## WORK REQUEST
Starting at the line below holding "- gipc-2 (PDZ domain-containing protein)" and stopping at the line holding "- irk-3 (IRK_C", print every line exactly, both ends included, and leave the rest out.

## MATERIAL FOR THIS EXERCISE
microRNA set: AP001628.6
Species: Homo sapiens
Database: miEAA, NPInter mature

microRNAs (31):
hsa-miR-129-5p, hsa-miR-130a-3p, hsa-miR-130b-3p, hsa-miR-133b, hsa-miR-142-3p, hsa-miR-18a-3p, hsa-miR-18b-5p, hsa-miR-19b-1-5p, hsa-miR-216a-3p, hsa-miR-25-3p, hsa-miR-296-3p, hsa-miR-299-3p, hsa-miR-301a-3p, hsa-miR-301b-3p, hsa-miR-323a-3p, hsa-miR-339-5p, hsa-miR-363-5p, hsa-miR-3666, hsa-miR-367-3p, hsa-miR-4295, hsa-miR-454-3p, hsa-miR-4735-5p, hsa-miR-4782-5p, hsa-miR-485-3p, hsa-miR-494-3p,
hsa-miR-520f-3p, hsa-miR-539-3p, hsa-miR-543, hsa-miR-760, hsa-miR-92a-1-5p, hsa-miR-92b-3p
# autosomal recessive nonsyndromic deafness

Organism: Caenorhabditis elegans
Source: Alliance of Genome Resources disease annotations
Evidence codes: IEA electronic annotation

A nonsyndromic deafness characterized by an autosomal recessive inheritance mode.

Associated genes (3):
- vha-12 (V-type proton ATPase subunit B 1): implicated via orthology, IEA based on Atp6v1b1 (Mmu)
- Y67D8C.22 (G_PROTEIN_RECEP_F1_2 domain-containing protein;LMBR1-like membrane protein): implicated via orthology, IEA based on clrn2 (Dre)
- spe-5 (V-type proton ATPase subunit B 2): implicated via orthology, IEA based on Atp6v1b1 (Mmu)

Further genes annotated to more specific terms (54):
- acy-4 (adenylate cyclase)
- C06C3.3 (Doublecortin domain-containing protein)
- C18B2.4 (GRAM domain-containing protein)
- cal-5 (EF-hand domain-containing protein)
- calm-1 (EF-hand domain-containing protein)
- cam-1 (Tyrosine-protein kinase receptor cam-1)
- cdc-14 (Tyrosine-protein phosphatase cdc-14)
- cdh-5 (Cadherin domain-containing protein)
- col-121 (Nematode cuticle collagen N-terminal domain-containing protein)
- elmd-1 (ELMO domain-containing protein;ELMO domain-containing protein C56G7.3)
- eps-8 (SAM domain-containing protein;SH3 domain-containing protein)
- erm-1 (Moesin/ezrin/radixin homolog 1)
- exc-4 (Chloride intracellular channel exc-4)
- F10G8.8 (PH domain-containing protein)
- F11E6.8 (Protein kinase domain-containing protein;Serine-threonine/tyrosine-protein kinase catalytic domain-containing protein)
- F27C1.11 (Doublecortin domain-containing protein)
- F38B6.6 (Protein O-mannosyl-transferase F38B6.6)
- F44E2.6 (Peptide-methionine (R)-S-oxide reductase;putative methionine-R-sulfoxide reductase B)
- F46F11.1 (Inositol hexakisphosphate and diphosphoinositol-pentakisphosphate kinase)
- fer-1 (C2 domain-containing protein;Sperm vesicle fusion protein fer-1)
- gipc-1 (PDZ domain-containing protein)
- gipc-2 (PDZ domain-containing protein)
- hum-4 (Myosin motor domain-containing protein)
- hum-6 (Unconventional myosin heavy chain 6)
- hum-8 (Myosin motor domain-containing protein)
- irk-3 (IRK_C domain-containing protein;Inward rectifier potassium channel C-terminal domain-containing protein)
- K09E2.1 (VWFA domain-containing protein)
- kars-1 (Lysine--tRNA ligase)
- lhfp-4 (Lipoma HMGIC fusion partner-like 3 protein)
- nars-2 (Aminoacyl-transfer RNA synthetases class-II family profile domain-containing protein)
- pnpt-1 (polyribonucleotide nucleotidyltransferase)
- sem-5 (Sex muscle abnormal protein 5)
- soc-1 (Multisubstrate adapter protein soc-1)
- spe-15 (Myosin VI cargo binding domain-containing protein;Myosin motor domain-containing protein)
- spin-1 (Major facilitator superfamily (MFS) profile domain-containing protein)
- spin-2 (Major facilitator superfamily (MFS) profile domain-containing protein)
- spin-3 (Major facilitator superfamily (MFS) profile domain-containing protein)
- spin-4 (MFS domain-containing protein;Major facilitator superfamily (MFS) profile domain-containing protein)
- srp-8 (Serpin domain-containing protein)
- sulp-7 (SLC26A/SulP transporter domain-containing protein;STAS domain-containing protein)
- sulp-8 (STAS domain-containing protein)
- sym-2 (RNA-binding protein sym-2;RRM domain-containing protein)
- T01D3.6 (IgGFc-binding protein-like)
- tbc-7 (Rab-GAP TBC domain-containing protein;TLDc domain-containing protein)
- tmc-1 (Transmembrane channel-like protein 1)
- tmem-132 (Transmembrane protein 132 homolog)
- tmie-1 (Transmembrane inner ear)
- try-1 (Peptidase S1 domain-containing protein)
- unc-64 (Syntaxin-1A homolog)
- vep-1 (Myb-like domain-containing protein)
- wbp-2 (GRAM domain-containing protein)
- Y37A1A.4 (FAM65 N-terminal domain-containing protein)
- Y46E12A.3 (Glutaredoxin domain-containing protein)
- ZK792.4 (ANK_REP_REGION domain-containing protein)

Identifier: DOID:0050565
Synonyms: autosomal recessive deafness; AUTOSOMAL RECESSIVE NON-SYNDROMIC SENSORINEURAL DEAFNESS TYPE DFNB; NON-SYNDROMIC AUTOSOMAL RECESSIVE HEARING LOSS
Parent terms: is a nonsyndromic deafness; is a autosomal recessive disease; is a sensorineural hearing loss
Child terms with annotated genes: autosomal recessive nonsyndromic deafness 122 (1); autosomal recessive nonsyndromic deafness 123 (1); autosomal recessive nonsyndromic deafness 117 (1); autosomal recessive nonsyndromic deafness 106 (1); autosomal recessive nonsyndromic deafness 107 (2); autosomal recessive nonsyndromic deafness 108 (1); autosomal recessive nonsyndromic deafness 102 (1); autosomal recessive nonsyndromic deafness 103 (1); autosomal recessive nonsyndromic deafness 104 (1); autosomal recessive nonsyndromic deafness 15 (2); autosomal recessive nonsyndromic deafness 18B (1); autosomal recessive nonsyndromic deafness 2 (1); autosomal recessive nonsyndromic deafness 21 (1); autosomal recessive nonsyndromic deafness 23 (1); autosomal recessive nonsyndromic deafness 24 (1); autosomal recessive nonsyndromic deafness 25 (1); autosomal recessive nonsyndromic deafness 26 (1); autosomal recessive nonsyndromic deafness 28 (1); autosomal recessive nonsyndromic deafness 3 (1); autosomal recessive nonsyndromic deafness 32 (1); autosomal recessive nonsyndromic deafness 36 (1); autosomal recessive nonsyndromic deafness 37 (2); autosomal recessive nonsyndromic deafness 4 (3); autosomal recessive nonsyndromic deafness 44 (1); autosomal recessive nonsyndromic deafness 48 (1); autosomal recessive nonsyndromic deafness 53 (1); autosomal recessive nonsyndromic deafness 6 (1); autosomal recessive nonsyndromic deafness 61 (2); autosomal recessive nonsyndromic deafness 66 (1); autosomal recessive nonsyndromic deafness 67 (1); autosomal recessive nonsyndromic deafness 7 (1); autosomal recessive nonsyndromic deafness 70 (1); autosomal recessive nonsyndromic deafness 74 (1); autosomal recessive nonsyndromic deafness 77 (1); autosomal recessive nonsyndromic deafness 8 (1); autosomal recessive nonsyndromic deafness 86 (1); autosomal recessive nonsyndromic deafness 88 (1); autosomal recessive nonsyndromic deafness 89 (1); autosomal recessive nonsyndromic deafness 9 (1); autosomal recessive nonsyndromic deafness 91 (1); autosomal recessive nonsyndromic deafness 93 (1); autosomal recessive nonsyndromic deafness 97 (1); autosomal recessive nonsyndromic deafness 99 (1); autosomal recessive nonsyndromic deafness 112 (1); autosomal recessive nonsyndromic deafness 100 (1); autosomal recessive nonsyndromic deafness 109 (1); autosomal recessive nonsyndromic deafness 94 (1); autosomal recessive nonsyndromic deafness 114 (1); autosomal recessive nonsyndromic deafness 115 (4); autosomal recessive nonsyndromic deafness 110 (1); Autosomal Recessive Nonsyndromic Deafness 18 (1)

## RESPONSE BOX
- gipc-2 (PDZ domain-containing protein)
- hum-4 (Myosin motor domain-containing protein)
- hum-6 (Unconventional myosin heavy chain 6)
- hum-8 (Myosin motor domain-containing protein)
- irk-3 (IRK_C domain-containing protein;Inward rectifier potassium channel C-terminal domain-containing protein)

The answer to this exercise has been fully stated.